There's a little more subjectivity in determining if a Steam title is what Valve calls "a game shaped object." The company defines this category as "a crudely made piece of software that technically and just barely passes our bar as a functioning video game but isn't what 99.9% of folks would say is 'good.'" There may be some edge cases where a game some people consider "broken" is one that others consider brilliantly deconstructed "art." For the most part, though, a game that only 1 in 1,000 people would consider playable sets a good rule-of-thumb threshold for what deserves removal from Steam.
Where the "troll game" determination begins to get squishy is in games and developers that Valve says are "just trying to incite and sow discord." This is similar to the justification Valve used in June to remove Active Shooter, an unreleased game that planned to let players take on the role of a school shooter or the SWAT team trying to stop him. [...] The Active Shooter case gets into the one thing that Valve says unites all of these different troll developers: their malign motives. A troll developer is one that isn't "actually interested in good faith efforts to make and sell games to you or anyone," the company writes. While good-faith developer efforts can obviously lead to "crude or lower quality games" on Steam, Valve says that "it really does seem like bad games are made by bad people." And it's those bad games from bad people that Valve doesn't want on Steam.
Pool's closed, no AIDS Simulator for you.
Also at Motherboard.
Previously: "Active Shooter" Game on Steam Sparks Uproar
Valve Still Lives in the Waking Nightmare of Web 2.0
(Score: 2) by jelizondo on Friday September 07 2018, @06:30PM (2 children)
I can't define pornography but I'll know it when I see it.

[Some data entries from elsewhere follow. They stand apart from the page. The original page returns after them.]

Set: dg3
Species: Homo sapiens
Database: Enrichr library Jensen TISSUES
Set type: genes or proteins expressed in a tissue or cell type
Resource: http://tissues.jensenlab.org/

Genes (10):
- CDH17 (cadherin 17)
- DGAT2L6 (diacylglycerol O-acyltransferase 2 like 6)
- DSG2 (desmoglein 2)
- DSG3 (desmoglein 3)
- ITIH1 (inter-alpha-trypsin inhibitor heavy chain 1)
- PGA5 (pepsinogen A5)
- POLN (DNA polymerase nu)
- PRSS21 (serine protease 21)
- RBMS2 (RNA binding motif single stranded interacting protein 2)
- REV1 (REV1 DNA directed polymerase)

Sometimes even professionaly developed games are crap, maybe not to you, but certainly to me. One example, I believe, is Myst which required (if memory serves me right) to match some musical notes and I'm tone deaf, so the game was a total waste to me.
YMMV
(Score: 2) by loonycyborg on Friday September 07 2018, @07:23PM
Most of its puzzles aren't based on tones, so if you're (tone)deaf you can always lookup a walkthrough to bypass a particular puzzle. It resorts to such gimmicks like musical puzzles to counteract its blatantly light and simple gameplay. Gamplay-wise Myst can most definitely be considered a game of adventure/puzzle genre.
(Score: 2) by Rivenaleem on Monday September 10 2018, @10:06AM
So you're saying if Myst had some porn-related puzzles, you'd have had no issues? Interesting.